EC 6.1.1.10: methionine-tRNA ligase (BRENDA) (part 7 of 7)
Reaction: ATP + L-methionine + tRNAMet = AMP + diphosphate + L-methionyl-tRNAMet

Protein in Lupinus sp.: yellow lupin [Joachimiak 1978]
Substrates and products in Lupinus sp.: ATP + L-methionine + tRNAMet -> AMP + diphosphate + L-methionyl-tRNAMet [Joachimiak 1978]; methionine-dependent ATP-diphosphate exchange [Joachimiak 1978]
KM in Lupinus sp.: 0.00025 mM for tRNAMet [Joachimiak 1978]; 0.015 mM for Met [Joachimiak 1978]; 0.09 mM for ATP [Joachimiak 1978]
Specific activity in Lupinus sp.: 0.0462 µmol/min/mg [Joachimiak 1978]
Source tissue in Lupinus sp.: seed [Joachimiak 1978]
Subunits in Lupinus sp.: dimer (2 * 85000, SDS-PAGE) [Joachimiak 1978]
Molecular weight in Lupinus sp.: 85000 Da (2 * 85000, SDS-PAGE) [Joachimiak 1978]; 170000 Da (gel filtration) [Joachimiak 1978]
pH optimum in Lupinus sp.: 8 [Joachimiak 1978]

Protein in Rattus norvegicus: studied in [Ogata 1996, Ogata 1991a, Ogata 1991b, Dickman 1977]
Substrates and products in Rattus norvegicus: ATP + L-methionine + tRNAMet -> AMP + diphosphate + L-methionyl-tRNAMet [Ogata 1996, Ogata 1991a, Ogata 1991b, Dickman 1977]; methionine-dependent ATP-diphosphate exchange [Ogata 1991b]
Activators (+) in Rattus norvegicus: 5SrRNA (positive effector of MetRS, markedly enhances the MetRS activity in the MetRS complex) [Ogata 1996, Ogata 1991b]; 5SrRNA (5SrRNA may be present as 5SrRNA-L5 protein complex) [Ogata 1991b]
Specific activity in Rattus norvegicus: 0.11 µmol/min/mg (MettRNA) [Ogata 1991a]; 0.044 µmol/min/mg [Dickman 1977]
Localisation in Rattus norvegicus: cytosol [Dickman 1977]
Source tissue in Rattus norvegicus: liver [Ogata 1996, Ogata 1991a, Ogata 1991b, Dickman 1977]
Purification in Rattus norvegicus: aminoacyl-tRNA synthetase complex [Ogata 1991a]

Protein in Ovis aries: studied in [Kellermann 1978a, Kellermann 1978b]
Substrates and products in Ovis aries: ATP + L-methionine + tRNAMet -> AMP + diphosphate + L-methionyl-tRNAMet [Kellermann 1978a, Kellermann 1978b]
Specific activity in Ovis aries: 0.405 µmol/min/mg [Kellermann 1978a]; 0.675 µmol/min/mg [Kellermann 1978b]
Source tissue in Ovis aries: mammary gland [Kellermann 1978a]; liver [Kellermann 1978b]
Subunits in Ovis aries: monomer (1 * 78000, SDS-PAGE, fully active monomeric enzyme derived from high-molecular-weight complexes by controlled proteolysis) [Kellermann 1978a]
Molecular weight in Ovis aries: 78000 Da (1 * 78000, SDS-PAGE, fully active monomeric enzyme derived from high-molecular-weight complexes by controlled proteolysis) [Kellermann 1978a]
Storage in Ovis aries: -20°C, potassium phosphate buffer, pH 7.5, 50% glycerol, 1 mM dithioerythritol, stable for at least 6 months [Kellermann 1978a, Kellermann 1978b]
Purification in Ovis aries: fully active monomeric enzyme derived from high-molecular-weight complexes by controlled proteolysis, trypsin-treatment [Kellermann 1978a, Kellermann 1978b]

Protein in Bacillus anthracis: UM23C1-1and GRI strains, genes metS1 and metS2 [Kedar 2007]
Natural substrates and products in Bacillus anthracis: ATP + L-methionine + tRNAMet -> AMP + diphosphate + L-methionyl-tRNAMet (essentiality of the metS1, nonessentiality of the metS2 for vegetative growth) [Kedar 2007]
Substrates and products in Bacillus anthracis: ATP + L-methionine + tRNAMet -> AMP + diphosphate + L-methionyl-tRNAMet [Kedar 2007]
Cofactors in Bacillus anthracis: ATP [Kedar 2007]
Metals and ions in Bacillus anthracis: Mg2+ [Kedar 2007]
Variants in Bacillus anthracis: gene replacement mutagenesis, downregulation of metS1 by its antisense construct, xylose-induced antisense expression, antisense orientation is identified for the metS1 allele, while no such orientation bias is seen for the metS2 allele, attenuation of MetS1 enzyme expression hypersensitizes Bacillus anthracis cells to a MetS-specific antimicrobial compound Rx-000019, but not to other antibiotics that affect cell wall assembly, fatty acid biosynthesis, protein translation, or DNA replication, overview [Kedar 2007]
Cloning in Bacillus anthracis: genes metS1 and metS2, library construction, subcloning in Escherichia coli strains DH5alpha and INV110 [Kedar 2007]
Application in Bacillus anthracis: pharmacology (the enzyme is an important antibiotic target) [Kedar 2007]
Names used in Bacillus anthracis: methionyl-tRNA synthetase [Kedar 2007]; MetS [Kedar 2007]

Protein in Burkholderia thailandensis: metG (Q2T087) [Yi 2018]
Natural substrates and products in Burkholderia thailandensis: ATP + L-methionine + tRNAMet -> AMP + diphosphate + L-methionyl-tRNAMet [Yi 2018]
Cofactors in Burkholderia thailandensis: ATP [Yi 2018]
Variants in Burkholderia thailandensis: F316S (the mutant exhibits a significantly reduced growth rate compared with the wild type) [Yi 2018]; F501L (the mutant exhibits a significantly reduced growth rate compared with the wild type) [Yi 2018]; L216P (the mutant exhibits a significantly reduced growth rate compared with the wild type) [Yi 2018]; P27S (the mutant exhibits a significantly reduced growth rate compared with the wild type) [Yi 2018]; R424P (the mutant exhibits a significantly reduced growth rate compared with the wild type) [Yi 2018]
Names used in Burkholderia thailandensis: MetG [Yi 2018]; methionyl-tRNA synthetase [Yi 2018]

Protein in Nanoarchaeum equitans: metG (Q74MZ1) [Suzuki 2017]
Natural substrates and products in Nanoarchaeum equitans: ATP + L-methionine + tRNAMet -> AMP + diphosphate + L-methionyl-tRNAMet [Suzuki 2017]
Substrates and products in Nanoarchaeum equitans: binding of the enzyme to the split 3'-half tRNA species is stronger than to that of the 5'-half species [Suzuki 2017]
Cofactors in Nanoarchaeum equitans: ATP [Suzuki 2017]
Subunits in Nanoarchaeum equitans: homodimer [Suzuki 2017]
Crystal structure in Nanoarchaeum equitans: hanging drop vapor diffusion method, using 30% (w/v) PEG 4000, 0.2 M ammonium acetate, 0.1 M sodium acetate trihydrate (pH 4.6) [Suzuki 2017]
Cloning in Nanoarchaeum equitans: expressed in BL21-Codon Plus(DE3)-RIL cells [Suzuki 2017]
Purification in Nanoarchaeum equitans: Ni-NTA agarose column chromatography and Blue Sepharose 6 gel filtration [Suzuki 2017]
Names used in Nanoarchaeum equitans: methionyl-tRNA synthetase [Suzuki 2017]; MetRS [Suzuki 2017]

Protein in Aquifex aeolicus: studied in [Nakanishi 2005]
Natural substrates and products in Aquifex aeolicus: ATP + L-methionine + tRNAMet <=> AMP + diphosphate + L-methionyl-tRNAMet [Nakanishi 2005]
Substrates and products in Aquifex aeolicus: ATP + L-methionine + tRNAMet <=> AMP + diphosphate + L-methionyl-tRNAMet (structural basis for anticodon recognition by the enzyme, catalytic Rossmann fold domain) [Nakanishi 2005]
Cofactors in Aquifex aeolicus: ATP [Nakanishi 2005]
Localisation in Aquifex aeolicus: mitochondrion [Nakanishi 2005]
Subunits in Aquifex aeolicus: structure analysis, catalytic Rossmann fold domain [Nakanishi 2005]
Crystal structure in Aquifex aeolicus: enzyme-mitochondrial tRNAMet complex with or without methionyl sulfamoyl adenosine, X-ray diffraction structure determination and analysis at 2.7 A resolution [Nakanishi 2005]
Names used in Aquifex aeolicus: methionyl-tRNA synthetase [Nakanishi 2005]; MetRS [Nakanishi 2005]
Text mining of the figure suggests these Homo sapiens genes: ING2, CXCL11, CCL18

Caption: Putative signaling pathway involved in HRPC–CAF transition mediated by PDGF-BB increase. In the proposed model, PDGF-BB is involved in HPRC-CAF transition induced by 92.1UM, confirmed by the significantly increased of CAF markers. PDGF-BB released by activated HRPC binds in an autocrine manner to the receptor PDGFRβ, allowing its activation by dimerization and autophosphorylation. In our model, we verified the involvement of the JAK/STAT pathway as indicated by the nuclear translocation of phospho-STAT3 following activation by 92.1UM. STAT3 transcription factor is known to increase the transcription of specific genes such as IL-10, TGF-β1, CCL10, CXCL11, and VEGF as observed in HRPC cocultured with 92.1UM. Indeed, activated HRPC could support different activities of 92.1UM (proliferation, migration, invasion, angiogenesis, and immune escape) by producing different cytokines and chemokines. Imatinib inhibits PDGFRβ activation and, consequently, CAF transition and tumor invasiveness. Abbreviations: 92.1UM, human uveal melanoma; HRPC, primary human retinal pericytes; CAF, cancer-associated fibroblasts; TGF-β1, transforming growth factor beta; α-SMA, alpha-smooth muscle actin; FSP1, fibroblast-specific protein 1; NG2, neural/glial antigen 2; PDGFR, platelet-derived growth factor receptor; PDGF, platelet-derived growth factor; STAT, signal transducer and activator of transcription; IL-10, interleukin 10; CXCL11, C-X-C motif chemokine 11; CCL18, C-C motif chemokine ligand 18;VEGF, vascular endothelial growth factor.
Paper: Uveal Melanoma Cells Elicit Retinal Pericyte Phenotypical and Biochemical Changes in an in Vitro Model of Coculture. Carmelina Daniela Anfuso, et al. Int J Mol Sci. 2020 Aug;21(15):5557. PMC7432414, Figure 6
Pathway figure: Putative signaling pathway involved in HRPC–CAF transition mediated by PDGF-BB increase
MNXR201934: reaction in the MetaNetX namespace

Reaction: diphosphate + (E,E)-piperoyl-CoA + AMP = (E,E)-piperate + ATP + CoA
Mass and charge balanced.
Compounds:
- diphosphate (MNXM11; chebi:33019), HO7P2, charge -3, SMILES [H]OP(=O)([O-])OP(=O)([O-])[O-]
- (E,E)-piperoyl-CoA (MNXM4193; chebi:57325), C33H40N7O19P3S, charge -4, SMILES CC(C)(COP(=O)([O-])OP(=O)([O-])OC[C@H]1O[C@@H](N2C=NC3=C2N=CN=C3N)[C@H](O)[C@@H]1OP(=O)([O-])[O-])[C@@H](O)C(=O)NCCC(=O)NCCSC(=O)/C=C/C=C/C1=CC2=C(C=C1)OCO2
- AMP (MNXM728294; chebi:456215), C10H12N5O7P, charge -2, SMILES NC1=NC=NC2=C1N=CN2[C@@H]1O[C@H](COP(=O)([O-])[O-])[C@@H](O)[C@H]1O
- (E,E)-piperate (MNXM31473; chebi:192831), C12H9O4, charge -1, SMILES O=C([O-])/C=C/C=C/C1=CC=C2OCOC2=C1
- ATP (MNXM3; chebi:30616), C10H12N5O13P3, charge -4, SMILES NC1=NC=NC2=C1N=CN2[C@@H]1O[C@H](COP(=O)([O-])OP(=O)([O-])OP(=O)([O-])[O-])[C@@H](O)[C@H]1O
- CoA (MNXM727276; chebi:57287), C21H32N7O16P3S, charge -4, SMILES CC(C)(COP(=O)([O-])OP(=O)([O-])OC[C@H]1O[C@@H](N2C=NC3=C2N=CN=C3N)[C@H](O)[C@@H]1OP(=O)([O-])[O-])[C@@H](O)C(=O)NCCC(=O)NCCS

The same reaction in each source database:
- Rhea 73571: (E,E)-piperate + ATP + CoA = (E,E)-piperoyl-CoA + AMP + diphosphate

::::

• [Task]: Look above for the line with "Reaction: ATP +" and the line with "Subunits in Ovis". Retype those two lines and every line between them exactly, adding nothing.

• [Output for this exercise]:
Reaction: ATP + L-methionine + tRNAMet = AMP + diphosphate + L-methionyl-tRNAMet

Protein in Lupinus sp.: yellow lupin [Joachimiak 1978]
Substrates and products in Lupinus sp.: ATP + L-methionine + tRNAMet -> AMP + diphosphate + L-methionyl-tRNAMet [Joachimiak 1978]; methionine-dependent ATP-diphosphate exchange [Joachimiak 1978]
KM in Lupinus sp.: 0.00025 mM for tRNAMet [Joachimiak 1978]; 0.015 mM for Met [Joachimiak 1978]; 0.09 mM for ATP [Joachimiak 1978]
Specific activity in Lupinus sp.: 0.0462 µmol/min/mg [Joachimiak 1978]
Source tissue in Lupinus sp.: seed [Joachimiak 1978]
Subunits in Lupinus sp.: dimer (2 * 85000, SDS-PAGE) [Joachimiak 1978]
Molecular weight in Lupinus sp.: 85000 Da (2 * 85000, SDS-PAGE) [Joachimiak 1978]; 170000 Da (gel filtration) [Joachimiak 1978]
pH optimum in Lupinus sp.: 8 [Joachimiak 1978]

Protein in Rattus norvegicus: studied in [Ogata 1996, Ogata 1991a, Ogata 1991b, Dickman 1977]
Substrates and products in Rattus norvegicus: ATP + L-methionine + tRNAMet -> AMP + diphosphate + L-methionyl-tRNAMet [Ogata 1996, Ogata 1991a, Ogata 1991b, Dickman 1977]; methionine-dependent ATP-diphosphate exchange [Ogata 1991b]
Activators (+) in Rattus norvegicus: 5SrRNA (positive effector of MetRS, markedly enhances the MetRS activity in the MetRS complex) [Ogata 1996, Ogata 1991b]; 5SrRNA (5SrRNA may be present as 5SrRNA-L5 protein complex) [Ogata 1991b]
Specific activity in Rattus norvegicus: 0.11 µmol/min/mg (MettRNA) [Ogata 1991a]; 0.044 µmol/min/mg [Dickman 1977]
Localisation in Rattus norvegicus: cytosol [Dickman 1977]
Source tissue in Rattus norvegicus: liver [Ogata 1996, Ogata 1991a, Ogata 1991b, Dickman 1977]
Purification in Rattus norvegicus: aminoacyl-tRNA synthetase complex [Ogata 1991a]

Protein in Ovis aries: studied in [Kellermann 1978a, Kellermann 1978b]
Substrates and products in Ovis aries: ATP + L-methionine + tRNAMet -> AMP + diphosphate + L-methionyl-tRNAMet [Kellermann 1978a, Kellermann 1978b]
Specific activity in Ovis aries: 0.405 µmol/min/mg [Kellermann 1978a]; 0.675 µmol/min/mg [Kellermann 1978b]
Source tissue in Ovis aries: mammary gland [Kellermann 1978a]; liver [Kellermann 1978b]
Subunits in Ovis aries: monomer (1 * 78000, SDS-PAGE, fully active monomeric enzyme derived from high-molecular-weight complexes by controlled proteolysis) [Kellermann 1978a]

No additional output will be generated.